• Exercise requirements: From the line that includes "- hsa-miR-4692" down to the final line of the data below, copy every line exactly and leave the rest out.

• The data:
microRNA set: muscle tissue development (GO:0060537)
Species: Homo sapiens
Database: miEAA, GO Annotations indirect mature

microRNAs (67):
- hsa-miR-133a-5p
- hsa-miR-4742-5p
- hsa-miR-6875-3p
- hsa-miR-4692
- hsa-miR-4315
- hsa-miR-6804-5p
- hsa-miR-4269
- hsa-miR-6715b-5p
- hsa-miR-6131
- hsa-miR-8052
- hsa-miR-27a-3p
- hsa-miR-3132
- hsa-miR-4659a-3p
- hsa-miR-4650-3p
- hsa-miR-3199
- hsa-miR-155-5p
- hsa-miR-7159-3p
- hsa-miR-519d-5p
- hsa-miR-4514
- hsa-miR-6755-5p
- hsa-miR-3129-5p
- hsa-miR-27b-3p
- hsa-miR-6737-3p
- hsa-miR-142-3p
- hsa-miR-192-3p
- hsa-miR-6889-3p
- hsa-miR-128-3p
- hsa-miR-5008-3p
- hsa-miR-6508-3p
- hsa-miR-513a-5p
- hsa-miR-3529-5p
- hsa-miR-1277-5p
- hsa-miR-3161
- hsa-miR-3145-5p
- hsa-miR-4640-5p
- hsa-miR-4451
- hsa-miR-7157-3p
- hsa-miR-379-5p
- hsa-miR-6884-3p
- hsa-miR-599
- hsa-miR-502-3p
- hsa-miR-4659b-3p
- hsa-miR-122b-5p
- hsa-miR-4726-5p
- hsa-miR-199b-3p
- hsa-miR-365b-5p
- hsa-miR-103a-2-5p
- hsa-miR-587
- hsa-miR-365a-5p
- hsa-miR-199a-3p
- hsa-miR-3681-3p
- hsa-miR-4482-3p
- hsa-miR-124-3p
- hsa-miR-1306-5p
- hsa-miR-197-5p
- hsa-miR-569
- hsa-miR-1-3p
- hsa-miR-767-5p
- hsa-miR-1207-3p
- hsa-miR-4255
- hsa-miR-335-5p
- hsa-miR-6807-5p
- hsa-miR-122-5p
- hsa-miR-1244
- hsa-miR-138-5p
- hsa-miR-216a-3p
- hsa-miR-501-3p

• Expected output:
- hsa-miR-4692
- hsa-miR-4315
- hsa-miR-6804-5p
- hsa-miR-4269
- hsa-miR-6715b-5p
- hsa-miR-6131
- hsa-miR-8052
- hsa-miR-27a-3p
- hsa-miR-3132
- hsa-miR-4659a-3p
- hsa-miR-4650-3p
- hsa-miR-3199
- hsa-miR-155-5p
- hsa-miR-7159-3p
- hsa-miR-519d-5p
- hsa-miR-4514
- hsa-miR-6755-5p
- hsa-miR-3129-5p
- hsa-miR-27b-3p
- hsa-miR-6737-3p
- hsa-miR-142-3p
- hsa-miR-192-3p
- hsa-miR-6889-3p
- hsa-miR-128-3p
- hsa-miR-5008-3p
- hsa-miR-6508-3p
- hsa-miR-513a-5p
- hsa-miR-3529-5p
- hsa-miR-1277-5p
- hsa-miR-3161
- hsa-miR-3145-5p
- hsa-miR-4640-5p
- hsa-miR-4451
- hsa-miR-7157-3p
- hsa-miR-379-5p
- hsa-miR-6884-3p
- hsa-miR-599
- hsa-miR-502-3p
- hsa-miR-4659b-3p
- hsa-miR-122b-5p
- hsa-miR-4726-5p
- hsa-miR-199b-3p
- hsa-miR-365b-5p
- hsa-miR-103a-2-5p
- hsa-miR-587
- hsa-miR-365a-5p
- hsa-miR-199a-3p
- hsa-miR-3681-3p
- hsa-miR-4482-3p
- hsa-miR-124-3p
- hsa-miR-1306-5p
- hsa-miR-197-5p
- hsa-miR-569
- hsa-miR-1-3p
- hsa-miR-767-5p
- hsa-miR-1207-3p
- hsa-miR-4255
- hsa-miR-335-5p
- hsa-miR-6807-5p
- hsa-miR-122-5p
- hsa-miR-1244
- hsa-miR-138-5p
- hsa-miR-216a-3p
- hsa-miR-501-3p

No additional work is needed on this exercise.